## What is required
From the line with "Organism: Natronomonas salina" through the final line of the entries below, write out each line exactly and nothing else.

Source data:
********************

# Exopolysaccharide biosynthesis - Natronomonas salina
KEGG pathway nsal00543
Organism: Natronomonas salina (Prokaryotes > Archaea > Methanobacteriota > Natronomonas)
Class: Metabolism > Glycan biosynthesis and metabolism

[Genes]
- cysE (HWV07_02035): serine O-acetyltransferase [K00640; EC 2.3.1.30]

********************

## Output
Organism: Natronomonas salina (Prokaryotes > Archaea > Methanobacteriota > Natronomonas)
Class: Metabolism > Glycan biosynthesis and metabolism

[Genes]
- cysE (HWV07_02035): serine O-acetyltransferase [K00640; EC 2.3.1.30]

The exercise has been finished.